Луи де Фонтаньё слушал угрожающие слова дуэньи, храня презрительное молчание. Тем не менее они все же произвели на него определенное впечатление, ибо он не мог не видеть состояние удрученности, в каком уже несколько дней пребывала Эмма. Однако это впечатление должно было проявиться в последствиях, совершенно отличных от тех, какими они были бы месяц тому назад.
Пока его душа не ощущала ничего, кроме горечи разочарования, пришедшего на смену его пылкой страсти к г-же д’Эскоман, что привлекало его этим контрастом; пока она поддавалась лишь неясным чаяниям, малейшему порыву его легко смягчающегося сердца, он, если и не любил больше, то, по крайней мере, еще испытывал сожаление об отсутствии любви; но затем вина его обрела плоть, его совесть получила возможность предъявить ему тяжелые и серьезные упреки; глубокое осознание совершенного им дурного поступка ослабило его чувствительность, и, когда на него что-либо воздействовало, его способность к восприятию проявлялась лишь в своего рода дерзком недовольстве.
Из всех чувств труднее всего скрыть подобные тайные угрызения совести.

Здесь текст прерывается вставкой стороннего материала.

Fructose transport via PEP:Pyr PTS (f6p generating) (periplasm) | D-Fructose [periplasm] + Phosphoenolpyruvate [cytosol] -> D-Fructose 6-phosphate [cytosol] + Pyruvate [cytosol] | several | - | (CLOINNGCF_964252455_08180 and CLOINNGCF_964252455_12605) or (CLOINNGCF_964252455_08180 and CLOINNGCF_964252455_15115) or (CLOINNGCF_964252455_15115 and CLOINNGCF_964252455_20235) | -
D-fructose transport via PEP:Pyr PTS (periplasm) | D-Fructose [periplasm] + Phosphoenolpyruvate [cytosol] -> D-Fructose 1-phosphate [cytosol] + Pyruvate [cytosol] | several | - | CLOINNGCF_964252455_14590 | -
Fumarate transport via proton symport (3 H) (periplasm) | Fumarate [periplasm] + 3 H+ [periplasm] -> Fumarate [cytosol] + 3 H+ [cytosol] | several | - | CLOINNGCF_964252455_17985 | -
D-galactose transport via ABC system (periplasm) | ATP [cytosol] + D-Galactose [periplasm] + H2O [cytosol] -> ADP [cytosol] + D-Galactose [cytosol] + H+ [cytosol] + Phosphate [cytosol] | several | 3.6.3.17 | CLOINNGCF_964252455_00805 or CLOINNGCF_964252455_00810 or (CLOINNGCF_964252455_00805 and CLOINNGCF_964252455_00810) or (CLOINNGCF_964252455_00810 and CLOINNGCF_964252455_04705) | -
D-glucose transport via ABC system (periplasm) | ATP [cytosol] + D-Glucose [periplasm] + H2O [cytosol] -> ADP [cytosol] + D-Glucose [cytosol] + H+ [cytosol] + Phosphate [cytosol] | several | 3.6.3.17 | CLOINNGCF_964252455_00805 or CLOINNGCF_964252455_13145 or (CLOINNGCF_964252455_00805 and CLOINNGCF_964252455_00810) or (CLOINNGCF_964252455_00810 and CLOINNGCF_964252455_04705) | -
D-glucose transport via PEP:Pyr PTS (periplasm) | D-Glucose [periplasm] + Phosphoenolpyruvate [cytosol] -> D-Glucose 6-phosphate [cytosol] + Pyruvate [cytosol] | several | - | CLOINNGCF_964252455_17855 or (CLOINNGCF_964252455_08180 and CLOINNGCF_964252455_12605) or (CLOINNGCF_964252455_08180 and CLOINNGCF_964252455_15115) or (CLOINNGCF_964252455_15115 and CLOINNGCF_964252455_20235) | -
Glycerol transport via channel (periplasm) | Glycerol [cytosol] <-> Glycerol [periplasm] | several | - | spontaneous | -
Guanine transport in via proton symport (periplasm) | Guanine [periplasm] + H+ [periplasm] -> Guanine [cytosol] + H+ [cytosol] | several | - | CLOINNGCF_964252455_19170 | -
Guanine transport via diffusion (periplasm) | Guanine [periplasm] <-> Guanine [cytosol] | several | - | - | -
H2O transport via diffusion (periplasm) | H2O [periplasm] <-> H2O [cytosol] | several | - | spontaneous | -
Hydrogen transport diffusion (periplasm) | Hydrogen [periplasm] <-> Hydrogen [cytosol] | several | - | spontaneous | -
H+/K+ gastric/non-gastric P-ATPase and ABC ATPase (periplasm) | ATP [cytosol] + H2O [cytosol] + Potassium [periplasm] -> ADP [cytosol] + H+ [periplasm] + Potassium [cytosol] + Phosphate [cytosol] | several | 3.6.3.10, 3.6.3.12 | CLOINNGCF_964252455_02315 and CLOINNGCF_964252455_02320 | -
Hypoxanthine transport in via proton symport (periplasm) | H+ [periplasm] + Hypoxanthine [periplasm] -> H+ [cytosol] + Hypoxanthine [cytosol] | several | - | CLOINNGCF_964252455_19170 | -
Hypoxanthine transport (periplasm) | Hypoxanthine [periplasm] <-> Hypoxanthine [cytosol] | several | - | - | -
2-O-alpha-mannosyl-D-glycerate transport via PEP:Pyr PTS (periplasm) | 2(alpha-D-Mannosyl)-D-glycerate [periplasm] + Phosphoenolpyruvate [cytosol] -> 2(alpha-D-Mannosyl-6-phosphate)-D-glycerate [cytosol] + Pyruvate [cytosol] | several | - | CLOINNGCF_964252455_14580 | -
Methanol reversible transport via diffusion (periplasm) | Methanol [periplasm] <-> Methanol [cytosol] | several | - | spontaneous | -
Magnesium transport in via proton symport (periplasm) | H+ [periplasm] + Magnesium [periplasm] -> H+ [cytosol] + Magnesium [cytosol] | several | - | CLOINNGCF_964252455_02255 | -
Manganese transport in via permease (no H+) | Manganese [cytosol] -> Manganese [periplasm] | several | - | CLOINNGCF_964252455_07665 | -
Mannitol transport via PEP:Pyr PTS (periplasm) | D-Mannitol [periplasm] + Phosphoenolpyruvate [cytosol] -> D-Mannitol 1-phosphate [cytosol] + Pyruvate [cytosol] | several | - | CLOINNGCF_964252455_17745 or (CLOINNGCF_964252455_07755 and CLOINNGCF_964252455_09555) or (CLOINNGCF_964252455_09285 and CLOINNGCF_964252455_09290) | -
Phosphatidate transport via ABC system (n-C16:0, periplasm) | ATP [cytosol] + H2O [cytosol] + 1,2-dihexadecanoyl-sn-glycerol 3-phosphate [cytosol] -> ADP [cytosol] + H+ [cytosol] + 1,2-dihexadecanoyl-sn-glycerol 3-phosphate [periplasm] + Phosphate [cytosol] | several | - | CLOINNGCF_964252455_00130 or CLOINNGCF_964252455_03360 or CLOINNGCF_964252455_05845 | -
Phosphatidylglycerol transport via ABC system (n-C16:0, periplasm) | ATP [cytosol] + H2O [cytosol] + Phosphatidylglycerol (dihexadecanoyl, n-C16:0) [cytosol] -> ADP [cytosol] + H+ [cytosol] + Phosphatidylglycerol (dihexadecanoyl, n-C16:0) [periplasm] + Phosphate [cytosol] | several | - | CLOINNGCF_964252455_00130 or CLOINNGCF_964252455_03360 or CLOINNGCF_964252455_05845 | -
Phosphatidylglycerophosphate transport via ABC system (n-C16:0, periplasm) | ATP [cytosol] + H2O [cytosol] + Phosphatidylglycerophosphate (dihexadecanoyl, n-C16:0) [cytosol] -> ADP [cytosol] + H+ [cytosol] + Phosphatidylglycerophosphate (dihexadecanoyl, n-C16:0) [periplasm] + Phosphate [cytosol] | several | - | CLOINNGCF_964252455_00130 or CLOINNGCF_964252455_03360 or CLOINNGCF_964252455_05845 | -
L-Prolinylglycine (Pro-Gly) transport via ABC system (periplasm) | ATP [cytosol] + H2O [cytosol] + L-Prolinylglycine [periplasm] -> ADP [cytosol] + H+ [cytosol] + Phosphate [cytosol] + L-Prolinylglycine [cytosol] | several | - | CLOINNGCF_964252455_09795 or CLOINNGCF_964252455_09800 or (CLOINNGCF_964252455_09795 and CLOINNGCF_964252455_09800) | -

Луи де Фонтаньё еще недостаточно пожил и был еще слишком далек от того, чтобы стать тем, кого называют лицемером; он этого и не пытался сделать; но при каждом случае, какой ему представлялся, молодой человек, вымещая свое дурное расположение духа на других, давал выход тому, что он испытывал против самого себя, и полагал при этом, что он получает таким образом облегчение.

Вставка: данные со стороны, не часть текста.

[De novo purine biosynthesis, PRPP + glutamine => IMP (module M00048, partly present)]
Step 1: 5-Phospho-alpha-D-ribose 1-diphosphate + L-Glutamine => 5-Phosphoribosylamine. 5-Phosphoribosylamine + Diphosphate + L-Glutamate <=> L-Glutamine + 5-Phospho-alpha-D-ribose 1-diphosphate + H2O (R01072, EC 2.4.2.14). Catalysed by amidophosphoribosyltransferase: SJPD1_0207.
Step 2: 5-Phosphoribosylamine => 5'-Phosphoribosylglycinamide. ATP + 5-Phosphoribosylamine + Glycine <=> ADP + Orthophosphate + 5'-Phosphoribosylglycinamide (R04144, EC 6.3.4.13). Catalysed by phosphoribosylamine---glycine ligase: SJPD1_0714.
Step 3: 5'-Phosphoribosylglycinamide => 5'-Phosphoribosyl-N-formylglycinamide. 10-Formyltetrahydrofolate + 5'-Phosphoribosylglycinamide <=> Tetrahydrofolate + 5'-Phosphoribosyl-N-formylglycinamide (R04325, EC 2.1.2.2). Catalysed by phosphoribosylglycinamide formyltransferase 1: SJPD1_2675. Alternatively: Formate + ATP + 5'-Phosphoribosylglycinamide <=> ADP + Orthophosphate + 5'-Phosphoribosyl-N-formylglycinamide (R06974, EC 6.3.1.21). Catalysed by phosphoribosylglycinamide formyltransferase 2: SJPD1_2377.
Step 4: 5'-Phosphoribosyl-N-formylglycinamide => 2-(Formamido)-N1-(5'-phosphoribosyl)acetamidine. ATP + 5'-Phosphoribosyl-N-formylglycinamide + L-Glutamine + H2O <=> ADP + Orthophosphate + 2-(Formamido)-N1-(5'-phosphoribosyl)acetamidine + L-Glutamate (R04463, EC 6.3.5.3). Catalysed by phosphoribosylformylglycinamidine synthase subunit PurS: SJPD1_1769; phosphoribosylformylglycinamidine synthase subunit PurQ / glutaminase: SJPD1_1770; phosphoribosylformylglycinamidine synthase subunit PurL: SJPD1_1829.
Step 5: 2-(Formamido)-N1-(5'-phosphoribosyl)acetamidine => Aminoimidazole ribotide. ATP + 2-(Formamido)-N1-(5'-phosphoribosyl)acetamidine <=> ADP + Orthophosphate + Aminoimidazole ribotide (R04208, EC 6.3.3.1). Catalysed by phosphoribosylformylglycinamidine cyclo-ligase: SJPD1_0104.
Step 6: Aminoimidazole ribotide => 5-Carboxyamino-1-(5-phospho-D-ribosyl)imidazole. Reaction R07404. No gene of this genome is placed on this step.
Step 7: 5-Carboxyamino-1-(5-phospho-D-ribosyl)imidazole <=> 1-(5-Phospho-D-ribosyl)-5-amino-4-imidazolecarboxylate (R07405, EC 5.4.99.18). Catalysed by 5-(carboxyamino)imidazole ribonucleotide mutase: SJPD1_2045.
Step 8: 1-(5-Phospho-D-ribosyl)-5-amino-4-imidazolecarboxylate <=> 1-(5'-Phosphoribosyl)-5-amino-4-(N-succinocarboxamide)-imidazole. ATP + 1-(5-Phospho-D-ribosyl)-5-amino-4-imidazolecarboxylate + L-Aspartate <=> ADP + Orthophosphate + 1-(5'-Phosphoribosyl)-5-amino-4-(N-succinocarboxamide)-imidazole (R04591, EC 6.3.2.6). Catalysed by phosphoribosylaminoimidazole-succinocarboxamide synthase: SJPD1_1768.
Step 9: 1-(5'-Phosphoribosyl)-5-amino-4-(N-succinocarboxamide)-imidazole <=> 1-(5'-Phosphoribosyl)-5-amino-4-imidazolecarboxamide. 1-(5'-Phosphoribosyl)-5-amino-4-(N-succinocarboxamide)-imidazole <=> Fumarate + 1-(5'-Phosphoribosyl)-5-amino-4-imidazolecarboxamide (R04559, EC 4.3.2.2). Catalysed by adenylosuccinate lyase: SJPD1_0088.
Step 10: 1-(5'-Phosphoribosyl)-5-amino-4-imidazolecarboxamide => 1-(5'-Phosphoribosyl)-5-formamido-4-imidazolecarboxamide. 10-Formyltetrahydrofolate + 1-(5'-Phosphoribosyl)-5-amino-4-imidazolecarboxamide <=> Tetrahydrofolate + 1-(5'-Phosphoribosyl)-5-formamido-4-imidazolecarboxamide (R04560, EC 2.1.2.3). Catalysed by phosphoribosylaminoimidazolecarboxamide formyltransferase / IMP cyclohydrolase: SJPD1_1809.
Step 11: 1-(5'-Phosphoribosyl)-5-formamido-4-imidazolecarboxamide <=> IMP. IMP + H2O <=> 1-(5'-Phosphoribosyl)-5-formamido-4-imidazolecarboxamide (R01127, EC 3.5.4.10). Catalysed by phosphoribosylaminoimidazolecarboxamide formyltransferase / IMP cyclohydrolase: SJPD1_1809.

[Adenine ribonucleotide degradation, AMP => Urate (module M00958, partly present)]
Step 1: AMP => IMP. Reaction R00181. No gene of this genome is placed on this step.
Step 2: IMP => Inosine. IMP + H2O <=> Inosine + Orthophosphate (R01126, EC 3.1.3.5). Catalysed by 5'/3'-nucleotidase: SJPD1_0231.
Step 3: From the substrate of step 1: AMP => Adenosine. AMP + H2O <=> Adenosine + Orthophosphate (R00183, EC 3.1.3.5). Catalysed by 5'/3'-nucleotidase: SJPD1_0231.
Step 4: Adenosine => Inosine. Adenosine + H2O <=> Inosine + Ammonia (R01560, EC 3.5.4.4). Catalysed by adenosine deaminase: SJPD1_2739; purine-nucleoside/S-methyl-5'-thioadenosine phosphorylase / adenosine deaminase: SJPD1_2265.
Step 5: Inosine <=> Hypoxanthine. Inosine + Orthophosphate <=> Hypoxanthine + alpha-D-Ribose 1-phosphate (R01863, EC 2.4.2.1). Catalysed by purine-nucleoside/S-methyl-5'-thioadenosine phosphorylase / adenosine deaminase: SJPD1_2265; purine/pyrimidine-nucleoside phosphorylase: SJPD1_1882.
Step 6: Hypoxanthine => Xanthine. Reaction R01768 or R01769. No gene of this genome is placed on this step.
Step 7: Xanthine => Urate. Reaction R02103 or R02107. No gene of this genome is placed on this step.

[Guanine ribonucleotide degradation, GMP => Urate (module M00959, partly present)]
Step 1: GMP => Guanosine. GMP + H2O <=> Guanosine + Orthophosphate (R01227, EC 3.1.3.5). Catalysed by 5'/3'-nucleotidase: SJPD1_0231.
Step 2: Guanosine <=> Guanine. Guanosine + Orthophosphate <=> Guanine + alpha-D-Ribose 1-phosphate (R02147, EC 2.4.2.1). Catalysed by purine-nucleoside/S-methyl-5'-thioadenosine phosphorylase / adenosine deaminase: SJPD1_2265; purine/pyrimidine-nucleoside phosphorylase: SJPD1_1882.
Step 3: Guanine => Xanthine. Reaction R01676. No gene of this genome is placed on this step.
Step 4: Xanthine => Urate. Reaction R02103 or R02107. No gene of this genome is placed on this step.

[Further reactions]
D-Ribose 5-phosphate => 5-Phospho-alpha-D-ribose 1-diphosphate. ATP + D-Ribose 5-phosphate <=> AMP + 5-Phospho-alpha-D-ribose 1-diphosphate (R01049, EC 2.7.6.1). Catalysed by ribose-phosphate pyrophosphokinase: SJPD1_0357.
1-(5'-Phosphoribosyl)-5-amino-4-imidazolecarboxamide <=> 5-Amino-4-imidazolecarboxyamide. 1-(5'-Phosphoribosyl)-5-amino-4-imidazolecarboxamide + Diphosphate <=> 5-Amino-4-imidazolecarboxyamide + 5-Phospho-alpha-D-ribose 1-diphosphate (R04378, EC 2.4.2.7). Catalysed by adenine phosphoribosyltransferase: SJPD1_1130.
Adenine => Hypoxanthine. Adenine + H2O <=> Hypoxanthine + Ammonia (R01244, EC 3.5.4.2). Catalysed by adenine deaminase: SJPD1_0330.
dAMP <=> dADP. ATP + dAMP <=> ADP + dADP (R01547, EC 2.7.4.3). Catalysed by adenylate kinase: SJPD1_0803.
dAMP <=> Deoxyadenosine. dAMP + H2O <=> Deoxyadenosine + Orthophosphate (R02088, EC 3.1.3.5). Catalysed by 5'/3'-nucleotidase: SJPD1_0231.
Deoxyadenosine => Deoxyinosine. Deoxyadenosine + H2O <=> Deoxyinosine + Ammonia (R02556, EC 3.5.4.4). Catalysed by adenosine deaminase: SJPD1_2739.
AMP <=> Adenine. AMP + Diphosphate <=> Adenine + 5-Phospho-alpha-D-ribose 1-diphosphate (R00190, EC 2.4.2.7). Catalysed by adenine phosphoribosyltransferase: SJPD1_1130.
Adenosine <=> Adenine. Adenosine + Orthophosphate <=> Adenine + alpha-D-Ribose 1-phosphate (R01561, EC 2.4.2.1). Catalysed by purine-nucleoside/S-methyl-5'-thioadenosine phosphorylase / adenosine deaminase: SJPD1_2265; purine/pyrimidine-nucleoside phosphorylase: SJPD1_1882.
Xanthine => Xanthosine 5'-phosphate. Xanthosine 5'-phosphate + Diphosphate <=> Xanthine + 5-Phospho-alpha-D-ribose 1-diphosphate (R02142, EC 2.4.2.22). Catalysed by xanthine phosphoribosyltransferase: SJPD1_2125.
Xanthosine 5'-phosphate => Xanthosine. Xanthosine 5'-phosphate + H2O <=> Xanthosine + Orthophosphate (R02719, EC 3.1.3.5). Catalysed by 5'/3'-nucleotidase: SJPD1_0231.
Xanthosine <=> Xanthine. Xanthosine + Orthophosphate <=> Xanthine + alpha-D-Ribose 1-phosphate (R02297, EC 2.4.2.1). Catalysed by purine/pyrimidine-nucleoside phosphorylase: SJPD1_1882.
Urea => HCO3- + Ammonia. Urea + 2 H2O <=> HCO3- + 2 Ammonia (R13420, EC 3.5.1.5). Catalysed by urease subunit alpha: SJPD1_2507; urease subunit gamma/beta: SJPD1_2508.
ADP => P1,P4-Bis(5'-adenosyl)tetraphosphate. ADP + ATP <=> Orthophosphate + P1,P4-Bis(5'-adenosyl)tetraphosphate (R00126, EC 2.7.7.53). Catalysed by ATP adenylyltransferase: SJPD1_1600.
ATP => dATP. ATP + Formate <=> dATP + CO2 + H2O (R11634, EC 1.1.98.6). Catalysed by ribonucleoside-triphosphate reductase (formate): SJPD1_0085.
Guanine => GMP. GMP + Diphosphate <=> Guanine + 5-Phospho-alpha-D-ribose 1-diphosphate (R01229, EC 2.4.2.22). Catalysed by xanthine phosphoribosyltransferase: SJPD1_2125.
dGTP => dGMP. dGTP + H2O <=> dGMP + Diphosphate (R01855, EC 3.6.1.-). Catalysed by XTP/dITP diphosphohydrolase: SJPD1_2653.
dGMP <=> Deoxyguanosine. dGMP + H2O <=> Deoxyguanosine + Orthophosphate (R01968, EC 3.1.3.5). Catalysed by 5'/3'-nucleotidase: SJPD1_0231.
dGMP <=> dGDP. ATP + dGMP <=> ADP + dGDP (R02090, EC 2.7.4.8). Catalysed by guanylate kinase: SJPD1_0523.
N6-Succino-2-amino-2'-deoxyadenylate => dZMP. N6-Succino-2-amino-2'-deoxyadenylate <=> dZMP + Fumarate (R12851, EC 4.3.2.2). Catalysed by adenylosuccinate lyase: SJPD1_0088.
dZMP => dZDP. dZMP + ATP <=> dZDP + ADP (R12852, EC 2.7.4.8). Catalysed by guanylate kinase: SJPD1_0523.
dZDP => dZTP. dZDP + ATP <=> dZTP + ADP (R12853, EC 2.7.4.6). Catalysed by nucleoside-diphosphate kinase: SJPD1_0262.
GTP => Guanosine 3'-diphosphate 5'-triphosphate. ATP + GTP <=> AMP + Guanosine 3'-diphosphate 5'-triphosphate (R00429, EC 2.7.6.5). Catalysed by GTP diphosphokinase / guanosine-3',5'-bis(diphosphate) 3'-diphosphatase: SJPD1_0798, SJPD1_2600.
Guanosine 3'-diphosphate 5'-triphosphate <=> Guanosine 3',5'-bis(diphosphate). Guanosine 3'-diphosphate 5'-triphosphate + H2O <=> Guanosine 3',5'-bis(diphosphate) + Orthophosphate (R03409, EC 3.6.1.11, 3.6.1.40). Catalysed by exopolyphosphatase / guanosine-5'-triphosphate,3'-diphosphate pyrophosphatase: SJPD1_1611, SJPD1_0275.
Guanosine 3',5'-bis(diphosphate) <=> GDP. Guanosine 3',5'-bis(diphosphate) + H2O <=> GDP + Diphosphate (R00336, EC 3.1.7.2). Catalysed by GTP diphosphokinase / guanosine-3',5'-bis(diphosphate) 3'-diphosphatase: SJPD1_0798, SJPD1_2600.
GTP => dGTP. GTP + Formate <=> dGTP + CO2 + H2O (R11633, EC 1.1.98.6). Catalysed by ribonucleoside-triphosphate reductase (formate): SJPD1_0085.
IDP <=> ITP. ATP + IDP <=> ADP + ITP (R00722, EC 2.7.4.6). Catalysed by nucleoside-diphosphate kinase: SJPD1_0262.
ITP => IMP. ITP + H2O <=> IMP + Diphosphate (R00720, EC 3.6.1.66). Catalysed by XTP/dITP diphosphohydrolase: SJPD1_2653.
alpha-D-Ribose 1-phosphate <=> D-Ribose 5-phosphate (R01057, EC 5.4.2.2). Catalysed by phosphomannomutase / phosphoglucomutase: SJPD1_2241.
XTP => Xanthosine 5'-phosphate. XTP + H2O <=> Xanthosine 5'-phosphate + Diphosphate (R02720, EC 3.6.1.66). Catalysed by XTP/dITP diphosphohydrolase: SJPD1_2653.
dIDP <=> dITP. ATP + dIDP <=> ADP + dITP (R03530, EC 2.7.4.6). Catalysed by nucleoside-diphosphate kinase: SJPD1_0262.
dITP => 2'-Deoxyinosine 5'-phosphate. dITP + H2O <=> 2'-Deoxyinosine 5'-phosphate + Diphosphate (R03531, EC 3.6.1.66). Catalysed by XTP/dITP diphosphohydrolase: SJPD1_2653.
2',3'-Cyclic AMP => 3'-AMP. 2',3'-Cyclic AMP + H2O <=> 3'-AMP (R03537, EC 3.1.4.16). Catalysed by 2',3'-cyclic-nucleotide 2'-phosphodiesterase: SJPD1_1998.
3'-AMP => Adenosine. 3'-AMP + H2O <=> Adenosine + Orthophosphate (R01562, EC 3.1.3.6). Catalysed by 5'/3'-nucleotidase: SJPD1_0231.
2',3'-Cyclic GMP => Guanosine 3'-phosphate. 2',3'-Cyclic GMP + H2O <=> Guanosine 3'-phosphate (R05135, EC 3.1.4.16). Catalysed by 2',3'-cyclic-nucleotide 2'-phosphodiesterase: SJPD1_1998.
Guanosine 3'-phosphate => Guanosine. Guanosine 3'-phosphate + H2O <=> Guanosine + Orthophosphate (R02148, EC 3.1.3.6). Catalysed by 5'/3'-nucleotidase: SJPD1_0231.
Sulfate => Adenylyl sulfate. ATP + Sulfate <=> Diphosphate + Adenylyl sulfate (R00529, EC 2.7.7.4). Catalysed by sulfate adenylyltransferase subunit 1: SJPD1_2759; sulfate adenylyltransferase subunit 2: SJPD1_2758; sulfate adenylyltransferase: SJPD1_2164.
Adenylyl sulfate => P1,P4-Bis(5'-adenosyl)tetraphosphate. Adenylyl sulfate + ATP <=> Sulfate + P1,P4-Bis(5'-adenosyl)tetraphosphate (R01618, EC 2.7.7.53). Catalysed by ATP adenylyltransferase: SJPD1_1600.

Ему не приходила в голову мысль расспросить Эмму о ее печалях, выяснить, не связаны ли они с его отношением к ней, успокоить ее ложью и хотя бы поинтересоваться, не проистекают ли они из плохого состояния дел в магазине, чего, несмотря на свою беспечность и частые и долгие отлучки в течение месяца, он не мог не заметить. Пора такой его заботливости к Эмме миновала; он поднимал шум, чтобы отвлечься; он оплакивал самого себя, чтобы не оплакивать свою подругу, и воспламенялся от собственных слов, словно обвинения, какими нелепыми бы они ни были, становились оправданием его поведения; с бесстыдным простодушием преступника он поменял роли и попытался изобразить волнующую картину пустоты своей жизни с тех пор, как ему стало заметно, что Эмма не любит его так, как она любила его когда-то.
Против его ожидания, г-жа д’Эскоман нисколько не возмутилась подобной несправедливостью, а оставалась серьезной и спокойной; она слушала его и смотрела на него, находясь в каком-то оцепенении; глаза ее были сухи, взгляд их был неподвижен; лишь несколько вздохов, которые ей с трудом удавалось сдерживать, свидетельствовали о том, что должно было происходить в ее душе, когда ей открылась самая жуткая из всех неблагодарностей — неблагодарность разлюбившего человека.
Когда он закончил, Эмма с ангельской кротостью сказала:
— Луи, если я попрошу тебя об одной милости, ты не откажешь мне в ней?
Молодой человек смутился и покраснел, волнение его души отразилось у него на лице.
— Говори, — наконец произнес он.
— Ты давно уже обещал мне съездить к своей матери и помириться с ней. Обещай мне исполнить этот долг завтра же.
— Отчего же непременно завтра, а не в любой другой день?
— Потому что завтра двадцать девятое июля — годовщина смерти твоего отца и дяди, потому что весь последний год твои слезы не смешивались со слезами бедной вдовы и сироты и, возможно, именно это и приносит нам несчастье. Ты обещаешь исполнить мою просьбу?
В этом трогательном самозабвении было столько простоты и естественности, что Луи де Фонтаньё, несмотря на свое нервное раздражение и желание найти какую-нибудь отговорку, не смог отказать Эмме в ее просьбе. Впрочем, при первых же словах, с какими Эмма обратилась к нему, он испугался, что она преследует совсем иную цель, и, узнав, что опасения его были напрасны, ощутил огромное облегчение.
Затем он лег и уснул. Когда дыхание молодого человека стало мерным и г-жа д’Эскоман поняла, что можно не бояться более его пробуждения, она приблизилась к кровати, облокотилась на подушку и долго смотрела на лицо еще столь дорогого ей человека; затем столь же долго она оставалась погруженной в раздумья.